■ PROBLEM DESCRIPTION
Each line of the records that holds the word "beta" should be copied out.

━━━━━━━━━━

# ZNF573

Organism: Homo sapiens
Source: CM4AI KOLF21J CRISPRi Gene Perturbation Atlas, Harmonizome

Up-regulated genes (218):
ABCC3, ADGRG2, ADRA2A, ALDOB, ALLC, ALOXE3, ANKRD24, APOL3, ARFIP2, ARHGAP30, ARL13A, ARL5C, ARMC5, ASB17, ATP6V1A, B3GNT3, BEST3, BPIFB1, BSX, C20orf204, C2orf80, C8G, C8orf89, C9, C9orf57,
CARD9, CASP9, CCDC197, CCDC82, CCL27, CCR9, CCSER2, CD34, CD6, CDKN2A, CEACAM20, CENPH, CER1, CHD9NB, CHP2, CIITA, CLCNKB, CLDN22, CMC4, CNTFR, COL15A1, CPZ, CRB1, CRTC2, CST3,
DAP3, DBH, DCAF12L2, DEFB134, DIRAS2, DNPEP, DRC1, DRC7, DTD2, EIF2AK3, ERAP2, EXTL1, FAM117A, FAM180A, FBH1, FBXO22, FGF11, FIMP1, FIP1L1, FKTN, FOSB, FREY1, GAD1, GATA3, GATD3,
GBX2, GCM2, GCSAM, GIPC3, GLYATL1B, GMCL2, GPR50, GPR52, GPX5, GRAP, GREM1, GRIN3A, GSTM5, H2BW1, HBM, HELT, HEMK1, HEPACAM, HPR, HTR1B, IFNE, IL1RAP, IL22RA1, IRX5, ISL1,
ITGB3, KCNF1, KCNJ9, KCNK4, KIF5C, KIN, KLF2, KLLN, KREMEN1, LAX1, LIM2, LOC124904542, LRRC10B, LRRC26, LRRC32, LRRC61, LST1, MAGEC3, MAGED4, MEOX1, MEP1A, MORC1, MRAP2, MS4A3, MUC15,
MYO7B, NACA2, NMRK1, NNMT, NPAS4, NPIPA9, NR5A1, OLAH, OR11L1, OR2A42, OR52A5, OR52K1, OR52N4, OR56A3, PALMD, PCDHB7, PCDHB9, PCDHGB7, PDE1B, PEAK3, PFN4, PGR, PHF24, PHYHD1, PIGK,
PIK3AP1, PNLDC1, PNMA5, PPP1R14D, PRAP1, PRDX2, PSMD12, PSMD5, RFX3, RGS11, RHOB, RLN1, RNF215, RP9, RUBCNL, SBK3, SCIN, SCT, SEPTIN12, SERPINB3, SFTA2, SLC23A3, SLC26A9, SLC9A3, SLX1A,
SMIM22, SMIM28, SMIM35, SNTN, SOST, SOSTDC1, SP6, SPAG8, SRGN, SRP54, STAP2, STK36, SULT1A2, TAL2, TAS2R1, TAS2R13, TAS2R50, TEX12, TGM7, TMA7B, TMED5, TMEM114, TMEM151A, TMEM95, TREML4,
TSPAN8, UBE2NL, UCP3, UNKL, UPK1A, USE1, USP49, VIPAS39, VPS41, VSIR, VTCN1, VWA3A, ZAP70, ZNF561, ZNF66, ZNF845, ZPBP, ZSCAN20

━━━━━━━━━━

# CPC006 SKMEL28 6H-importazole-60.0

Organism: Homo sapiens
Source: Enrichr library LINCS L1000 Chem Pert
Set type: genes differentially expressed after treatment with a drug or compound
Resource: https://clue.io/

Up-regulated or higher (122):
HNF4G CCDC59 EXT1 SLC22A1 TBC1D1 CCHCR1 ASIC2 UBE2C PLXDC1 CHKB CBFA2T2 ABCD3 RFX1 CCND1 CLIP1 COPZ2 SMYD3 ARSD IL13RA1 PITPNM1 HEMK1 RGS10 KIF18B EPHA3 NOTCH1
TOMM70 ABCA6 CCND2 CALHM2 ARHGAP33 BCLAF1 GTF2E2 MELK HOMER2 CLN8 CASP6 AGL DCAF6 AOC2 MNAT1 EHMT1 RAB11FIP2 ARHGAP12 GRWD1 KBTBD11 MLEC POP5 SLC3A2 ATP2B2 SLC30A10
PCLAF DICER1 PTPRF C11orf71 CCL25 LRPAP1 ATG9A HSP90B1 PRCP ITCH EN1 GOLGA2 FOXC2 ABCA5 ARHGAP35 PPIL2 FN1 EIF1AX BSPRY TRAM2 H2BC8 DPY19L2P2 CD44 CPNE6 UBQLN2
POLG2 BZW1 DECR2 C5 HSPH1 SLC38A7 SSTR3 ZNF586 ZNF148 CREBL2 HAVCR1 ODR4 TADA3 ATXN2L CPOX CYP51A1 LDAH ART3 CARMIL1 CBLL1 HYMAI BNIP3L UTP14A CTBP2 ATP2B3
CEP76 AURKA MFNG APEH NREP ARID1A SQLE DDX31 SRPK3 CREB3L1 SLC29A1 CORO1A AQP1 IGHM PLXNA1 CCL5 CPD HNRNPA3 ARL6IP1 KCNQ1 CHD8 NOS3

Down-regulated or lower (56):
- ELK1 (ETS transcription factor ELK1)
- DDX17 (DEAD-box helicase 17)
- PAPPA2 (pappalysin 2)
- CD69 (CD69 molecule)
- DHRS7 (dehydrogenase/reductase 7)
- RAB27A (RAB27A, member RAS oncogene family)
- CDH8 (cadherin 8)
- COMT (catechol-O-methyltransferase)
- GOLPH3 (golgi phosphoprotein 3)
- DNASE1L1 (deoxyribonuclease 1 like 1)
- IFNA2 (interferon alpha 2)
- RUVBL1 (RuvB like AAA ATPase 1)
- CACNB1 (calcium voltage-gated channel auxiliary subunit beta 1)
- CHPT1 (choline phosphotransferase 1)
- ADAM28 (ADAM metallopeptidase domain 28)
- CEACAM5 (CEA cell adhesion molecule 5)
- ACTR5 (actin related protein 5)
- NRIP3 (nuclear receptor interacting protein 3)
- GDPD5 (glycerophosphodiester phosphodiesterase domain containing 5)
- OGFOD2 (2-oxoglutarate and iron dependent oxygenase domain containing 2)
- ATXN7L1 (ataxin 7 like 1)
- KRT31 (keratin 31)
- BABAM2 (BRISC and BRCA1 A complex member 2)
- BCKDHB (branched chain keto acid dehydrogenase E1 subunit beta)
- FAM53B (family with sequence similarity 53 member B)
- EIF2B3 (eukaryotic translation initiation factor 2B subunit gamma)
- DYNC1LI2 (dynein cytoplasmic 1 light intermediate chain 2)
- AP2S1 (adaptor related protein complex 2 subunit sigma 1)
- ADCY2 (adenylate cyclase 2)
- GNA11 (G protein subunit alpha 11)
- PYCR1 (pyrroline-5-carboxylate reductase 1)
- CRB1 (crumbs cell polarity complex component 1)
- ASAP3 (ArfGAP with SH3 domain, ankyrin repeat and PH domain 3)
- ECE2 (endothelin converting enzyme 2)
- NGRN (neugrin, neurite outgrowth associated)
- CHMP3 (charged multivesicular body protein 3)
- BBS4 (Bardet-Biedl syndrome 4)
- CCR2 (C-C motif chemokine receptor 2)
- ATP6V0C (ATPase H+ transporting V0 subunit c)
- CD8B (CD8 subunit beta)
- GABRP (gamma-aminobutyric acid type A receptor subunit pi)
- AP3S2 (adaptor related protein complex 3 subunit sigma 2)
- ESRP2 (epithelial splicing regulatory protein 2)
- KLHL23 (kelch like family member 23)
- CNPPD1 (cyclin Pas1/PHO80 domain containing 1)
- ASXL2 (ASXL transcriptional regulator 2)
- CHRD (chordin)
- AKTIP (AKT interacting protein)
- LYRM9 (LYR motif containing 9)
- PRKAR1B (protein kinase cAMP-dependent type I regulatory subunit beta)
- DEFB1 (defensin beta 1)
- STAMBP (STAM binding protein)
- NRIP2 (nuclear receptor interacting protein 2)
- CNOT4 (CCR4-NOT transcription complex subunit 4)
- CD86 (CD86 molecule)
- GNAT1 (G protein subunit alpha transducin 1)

━━━━━━━━━━

■ ANSWER SPACE
- CACNB1 (calcium voltage-gated channel auxiliary subunit beta 1)
- BCKDHB (branched chain keto acid dehydrogenase E1 subunit beta)
- CD8B (CD8 subunit beta)
- PRKAR1B (protein kinase cAMP-dependent type I regulatory subunit beta)
- DEFB1 (defensin beta 1)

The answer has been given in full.